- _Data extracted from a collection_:
- - - - -
Gnai3 (MGI:MGI:95773)
Organism: Mus musculus
Type: Gene Ontology causal activity model

Annotated activities:
- Gnai3 has GTPase activity [author statement supported by traceable reference: PMID 2508088]
- Gnai3 acts causally upstream of or within not regulation of heart contraction [mutant phenotype: PMID 11158953]
- Gnai3 acts causally upstream of or within G protein-coupled receptor signaling pathway [author statement supported by traceable reference: PMID 2508088]
- Gnai3 has protein binding; input Phf24 [physical interaction: PMID 25242222]
Other statements:
- Gnai3 (located in Golgi apparatus) [direct assay: PMID 8192889]
- Gnai3 (located in cytoplasm) [direct assay: PMID 8192889]
- Gnai3 (part of heterotrimeric G-protein complex) [author statement supported by traceable reference: PMID 2508088]
SYTL2 (Homo sapiens): relations recorded in Comparative Toxicogenomics Database
This database curates links between chemicals and genes. Its gene-to-gene pairs are inferred by rule, often only because both genes are linked to the same chemical, so the cited papers may not show a direct effect.

SYTL2 has its expression controlled by EGF [PMID 24758408]; INS [PMID 28628672]; NOG [PMID 27188386]; TGFB1 [PMID 30165855].
SYTL2 is affected by 17beta-estradiol [PMID 24758408, 30165855]; 2,3,7,8-tetrachlorodibenzodioxine [PMID 21570461, 22298810, 34747641]; 3-isobutyl-1-methyl-7H-xanthine [PMID 28628672]; 4,4'-sulfonyldiphenol [PMID 25912373, 31601247]; 5-fluorouracil [PMID 16510598]; Aflatoxin B2 alpha [PMID 30157460]; Arsenic [PMID 32525701]; BKM120 [PMID 36139627]; CGP 52608 [PMID 28238834]; Enterolactone [PMID 19167446]; FR900359 [PMID 37730182]; Lactic Acid [PMID 30851411]; Resveratrol [PMID 19167446]; aflatoxin B1 [PMID 27153756]; all-trans-retinoic acid [PMID 23830798]; aristolochic acid A [PMID 33212167]; benzo[a]pyrene [PMID 19770486, 22228805, 22316170, 27901495, 32234424, 34015484]; bis(2-ethylhexyl) phthalate [PMID 31163220]; bisphenol A [PMID 28628672]; carbamazepine [PMID 25979313]; coumestrol [PMID 19167446]; crocidolite asbestos [PMID 29523930]; cyclosporin A [PMID 27989131]; cytarabine [PMID 21198554]; dexamethasone [PMID 28628672].
SYTL2 is affected by dioxygen [PMID 26516004]; diuron [PMID 35967413]; dorsomorphin [PMID 27188386]; entinostat [PMID 26272509, 27188386]; fulvestrant [PMID 31601247]; hydrogen peroxide [PMID 20044591]; indometacin [PMID 28628672]; methylarsonous acid [PMID 23487506]; methylmercury chloride [PMID 23179753, 26272509, 27188386, 28001369]; nickel sulfate [PMID 22714537]; panobinostat [PMID 27188386]; paracetamol [PMID 22230336]; perfluorohexanesulfonic acid [PMID 25812627]; perfluorononanoic acid [PMID 25812627]; perfluorooctane-1-sulfonic acid [PMID 25812627]; perfluorooctanoic acid [PMID 25812627]; propanal [PMID 26079696]; sodium arsenite [PMID 29301061, 34032870, 36209798]; sotorasib [PMID 36139627]; sunitinib [PMID 31533062]; temozolomide [PMID 31758290]; trametinib [PMID 36139627]; trichostatin A [PMID 24935251, 26272509, 27188386]; triclosan [PMID 30510588]; tungsten molecular entity [PMID 28666766].
SYTL2 is affected by valproic acid [PMID 23179753, 24383497, 26272509, 27188386, 28001369]; zoledronic acid [PMID 24714768].
SYTL2 is in a complex with RORA.
Organism: Homo sapiens
Source: DisGeNet, disease

Members (114):
- ABL1, ACE, APC, APOA1, APOE, ARID1A, AZGP1, BCL2, BIRC5, CA1, CA2, CASP8, CCN2, CCND1, CDKN1C, CDKN2A, CEACAM1, CKB, CTNNB1, CXCL8, CYP19A1, CYP26A1, CYP2A6, CYP2E1, CYP7B1, DAPK1, DDR1, DNMT1, EEF2, EFEMP1, EGF, EGFR, ENO1, ERBB2, ESR1, ESR2, FAT4, FGF9, GAGE1, GAST, GHRL, GKN1, GMPR2, GPX3, GRB7, HOXA10, HRH4, HSPA8, HSPD1, ID3
- IFNA13, IL1B, KCNQ1, KDR, KMT2A, KMT2C, KRAS, KRT20, KRT8, MET, MKI67, MMP14, MPP1, MSLN, MTOR, MUC2, MYC, NCOA3, NFKB1, NOS3, NPPA, NR1I2, OGG1, PAWR, PCNA, PGAM1, PGR, PHB1, PIK3CA, PLAU, PLCE1, PPARG, PRKD1, PRL, PTEN, PTGER1, PTGS2, PTPN11, PYCARD, RAMP2, RARB, RASSF1, ROBO1, RUNX3, SELENBP1, SERPINA1, SMARCC1, SOD2, SPP1, STAT3
- STAT5A, STK11, SYCP1, TCF7L2, TGFB1, TNF, TNFRSF10A, TP53, TP63, TPM3, TYRP1, UGT2B17, VEGFA, VTI1A

Category: Adenocarcinoma, Basal Cell
GCKR (glucokinase (hexokinase 4) regulator)
Signalling relations curated in SPIKE. Organism: Homo sapiens.

- Interacts with: GCK (Y2H) [PMID 11473043, 17145710]
EC 4.2.3.42: aphidicolan-16beta-ol synthase (BRENDA)
Reaction: 9alpha-copalyl diphosphate + H2O = aphidicolan-16beta-ol + diphosphate
Class: Lyases > Carbon-oxygen lyases > Acting on phosphates
Synonyms: ACS, PbACS
KEGG pathways: Biosynthesis of secondary metabolites; Diterpenoid biosynthesis

Toyomasu, T.; Nakaminami, K.; Toshima, H.; Mie, T.; Watanabe, K.; Ito, H.; Matsui, H.; Mitsuhashi, W.; Sassa, T.; Oikawa, H. Cloning of a gene cluster responsible for the biosynthesis of diterpene aphidicolin, a specific inhibitor of DNA polymerase alpha (2004), Biosci. Biotechnol. Biochem., 68, 146-152.
Organisms: Neocamarosporium betae
Protein: ACS (Q96WT2) (bifunctional enzyme which also has EC 5.5.1.14, syn-copalyl diphosphate synthase activity)
Substrates and products: 9alpha-copalyl diphosphate + H2O -> aphidicolan-16beta-ol + diphosphate (bifunctional enzyme which also has EC 5.5.1.14 syn-copalyl diphosphate synthase activity)
Names used: PbACS (bifunctional enzyme which also has EC 5.5.1.14, syn-copalyl diphosphate synthase activity)

Oikawa, H.; Toyomasu, T.; Toshima, H.; Ohashi, S.; Kawaide, H.; Kamiya, Y.; Ohtsuka, M.; Shinoda, S.; Mitsuhashi, W.; Sassa, T. Cloning and functional expression of cDNA encoding aphidicolan-16 beta-ol synthase: A key enzyme responsible for formation of an unusual diterpene skeleton in biosynthesis of aphidicolin (2001), J. Am. Chem. Soc., 123, 5154-5155.
Organisms: Neocamarosporium betae
Protein: ACS (Q96WT2) (bifunctional enzyme which also has EC 5.5.1.14 syn-copalyl diphosphate synthase activity)
Natural substrates and products: 9alpha-copalyl diphosphate + H2O -> aphidicolan-16beta-ol + diphosphate (bifunctional enzyme which also has EC 5.5.1.14, syn-copalyl diphosphate synthase activity)
Cloning: bifunctional enzyme which also has EC 5.5.1.14, syn-copalyl diphosphate synthase activity
Names used: PbACS (bifunctional enzyme which also has EC 5.5.1.14 syn-copalyl diphosphate synthase activity)

Fujii, R.; Minami, A.; Tsukagoshi, T.; Sato, N.; Sahara, T.; Ohgiya, S.; Gomi, K.; Oikawa, H. Total biosynthesis of diterpene aphidicolin, a specific inhibitor of DNA polymerase alpha: heterologous expression of four biosynthetic genes in Aspergillus oryzae (2011), Biosci. Biotechnol. Biochem., 75, 1813-1817.
Organisms: Neocamarosporium betae
Protein: ACS (Q96WT2)
Application: synthesis (synthesis of aphidicolin, inhibitor of DNA polymerase alpha, by heterologous expression of the genes encoding geranlygeranyl diphosphate synthase, aphidicolan-16beta-ol synthase, and monooxygenases P450-1 and P450-1 from Phoma betae in Aspergillus oryzae. Host Saccharomyces cerevisiae, carrying the genes encoding geranlygeranyl diphosphate synthase and aphidicolan-16beta-ol, produces aphidicolan-16beta-ol)
Names used: ACS
Equation: 2'-phospho-[ligated tRNA] + NAD(+) = mature tRNA + ADP-alpha-D-ribose 1'',2''-cyclic phosphate + nicotinamide
Left side:
- 2'-phospho-[ligated tRNA]: GENERIC:11106; reactive part 2'-phospho-nucleotide 5'-phosphate residue (CHEBI:85027)
- NAD(+) [NAD(1−)]: CHEBI:57540; formula C21H26N7O14P2, charge -1; SMILES NC(=O)c1ccc[n+]([C@@H]2O[C@H](COP(=O)([O-])OP(=O)([O-])OC[C@H]3O[C@@H](n4cnc5c(N)ncnc54)[C@H](O)[C@@H]3O)[C@@H](O)[C@H]2O)c1
Right side:
- mature tRNA: GENERIC:11107; reactive part nucleotide 5'-phosphate residue (CHEBI:82883)
- ADP-alpha-D-ribose 1'',2''-cyclic phosphate [ADP-α-D-ribose 1'',2''-cyclic phosphate(3−)]: CHEBI:76596; formula C15H19N5O16P3, charge -3; SMILES Nc1ncnc2c1ncn2[C@@H]1O[C@H](COP(=O)([O-])OP(=O)([O-])OC[C@H]2O[C@@H]3OP(=O)([O-])O[C@@H]3[C@@H]2O)[C@@H](O)[C@H]1O
- nicotinamide: CHEBI:17154; formula C6H6N2O, charge 0; SMILES NC(=O)c1cccnc1
Reaction SMILES (left to right): *O[C@H]1[C@@H](OP(=O)([O-])[O-])[C@H](*)O[C@@H]1COP(*)(=O)[O-].NC(=O)C1=CC=C[N+]([C@@H]2O[C@H](COP(=O)([O-])OP(=O)([O-])OC[C@H]3O[C@@H](N4C=NC5=C4N=CN=C5N)[C@H](O)[C@@H]3O)[C@@H](O)[C@H]2O)=C1>>*O[C@H]1[C@@H](O)[C@H](*)O[C@@H]1COP(*)(=O)[O-].NC1=C2N=CN([C@@H]3O[C@H](COP(=O)([O-])OP(=O)([O-])OC[C@H]4O[C@@H]5OP(=O)([O-])O[C@@H]5[C@@H]4O)[C@@H](O)[C@H]3O)C2=NC=N1.NC(=O)C1=CC=CN=C1
Status: approved, chemically balanced.

Enzymes curated in Swiss-Prot (6 proteins, 6 organisms):
- Mus musculus (Mouse): Trpt1 (Q8K3A2; experimental; PMID:9826666)
- Saccharomyces cerevisiae (strain ATCC 204508 / S288c) (Baker's yeast): TPT1 (Q12272; experimental; PMID:9148937)
- Bos taurus (Bovine): TRPT1 (Q3ZBM7)
- Danio rerio (Zebrafish) (Brachydanio rerio): trpt1 (Q5EAR5)
- Homo sapiens (Human): TRPT1 (Q86TN4)
- Schizosaccharomyces pombe (strain 972 / ATCC 24843) (Fission yeast): SPAC2C4.12c (O14045)

Literature: PMID:15611300, PMID:11705403, PMID:9915792, PMID:14504659

Enzyme classification: EC 2.7.1.160, 2'-phosphotransferase
Gene Ontology function: GO:0000215 tRNA 2'-phosphotransferase activity
Cross-references: MetaCyc 2.7.1.160-RXN
Rhea entry RHEA:23324.
Psmd1: innate immunity interactions
Curated in InnateDB. Organism: Mus musculus.

- Eed interacts with Psmd1 (physical association). coimmunoprecipitation, stem cell, embryo, PMID 24457600; affinity chromatography technology, PMID 24457600
Caption: (A) Local biosynthetic pathway of nE2, nT, and nDHT in rodent hippocampus. Male and female. Abbreviations used are: progesterone (PROG), dehydroepiandrosterone (DHEA), androstenedione (ADione), estrone (E1), allopregnanolone (Allo), circulating E2 (cir-E2), circulating T (cir-T), circulating PROG (cir-PROG). (B) Local synthetic pathway of nE2, nT, and nDHT in male and female rat hippocampus is shown with circulating sex-steroids. Hippocampal nT may be a combination of nT and penetrated part of cir-T. Upon castration of male, nT is significantly decreased to 20–30% of intact rat level (Hojo et al., 2009). A very weak contribution of cir-E2 to nE2 is suggested, because the level of cir-E2 is much lower than locally synthesized E2. Female nE2, cir-E2, nT, and cir-T show oscillation along estrous cycle. Some contribution of circulating PROG (cir-PROG) to hippocampal neuro-PROG (nPROG) may exist. Numerical data of concentration of steroids are taken from Hojo et al. (2009) and Kato et al. (2013). Note that the whole blood concentrations of cir-T, cir-E2, and cir-PROG are used here, and they are approximately half of plasma concentrations. BBB is the blood brain barrier
Paper: Local synthesis and function of neuro-estrogen and neuro-androgen: impact on the hippocampus-related cognition and neuronal plasticity. Suguru Kawato, et al. Front Cell Neurosci. 2026 Jan 28;19(NA). PMC12892977, F1
Pathway figure: Local biosynthetic pathway of nE2, nT, and nDHT in rodent hippocampus
Activation, Microglia
Key event 1998, AOP-Wiki

Level of organisation: Cellular
Upstream events: Increased, glutamate
Downstream events: Neuroinflammation

Part of:
- Co-activation of IP3R and RyR leads to reduced IQ and increased socio-economic burden through non-cholinergic mechanisms (AOP 490, as key event)
RPS6KA2 (ribosomal protein S6 kinase, 90kDa, polypeptide 2)
Signalling relations curated in SPIKE. Organism: Homo sapiens.

Upstream: MTOR activates (+) RPS6KA2 by phosphorylation [Pende 2004, PMID 15060135]
Downstream: RPS6KA2 inhibits (-) MDM2 by phosphorylation [Jackson 2006, PMID 16621805]
Downstream: RPS6KA2 inhibits (-) BAD by phosphorylation [Danial 2008, PMID 19641507]
Interacts with: PRKCA (IP) [PMID 16810323]; RPS6 [PMID 16810323]; PRKCE (IP) [PMID 16810323]; BRAF (IP) [PMID 16810323]; MAPK3 [PMID 12832467]; CSNK2B (Y2H) [PMID 15940255]; MAPK1 [PMID 12832467]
- - - - -
- _ASSIGNED TASK_:
Look over the records above and filter for each line with the word "Cloning".

- _COMPLETED TASK_:
Toyomasu, T.; Nakaminami, K.; Toshima, H.; Mie, T.; Watanabe, K.; Ito, H.; Matsui, H.; Mitsuhashi, W.; Sassa, T.; Oikawa, H. Cloning of a gene cluster responsible for the biosynthesis of diterpene aphidicolin, a specific inhibitor of DNA polymerase alpha (2004), Biosci. Biotechnol. Biochem., 68, 146-152.
Oikawa, H.; Toyomasu, T.; Toshima, H.; Ohashi, S.; Kawaide, H.; Kamiya, Y.; Ohtsuka, M.; Shinoda, S.; Mitsuhashi, W.; Sassa, T. Cloning and functional expression of cDNA encoding aphidicolan-16 beta-ol synthase: A key enzyme responsible for formation of an unusual diterpene skeleton in biosynthesis of aphidicolin (2001), J. Am. Chem. Soc., 123, 5154-5155.
Cloning: bifunctional enzyme which also has EC 5.5.1.14, syn-copalyl diphosphate synthase activity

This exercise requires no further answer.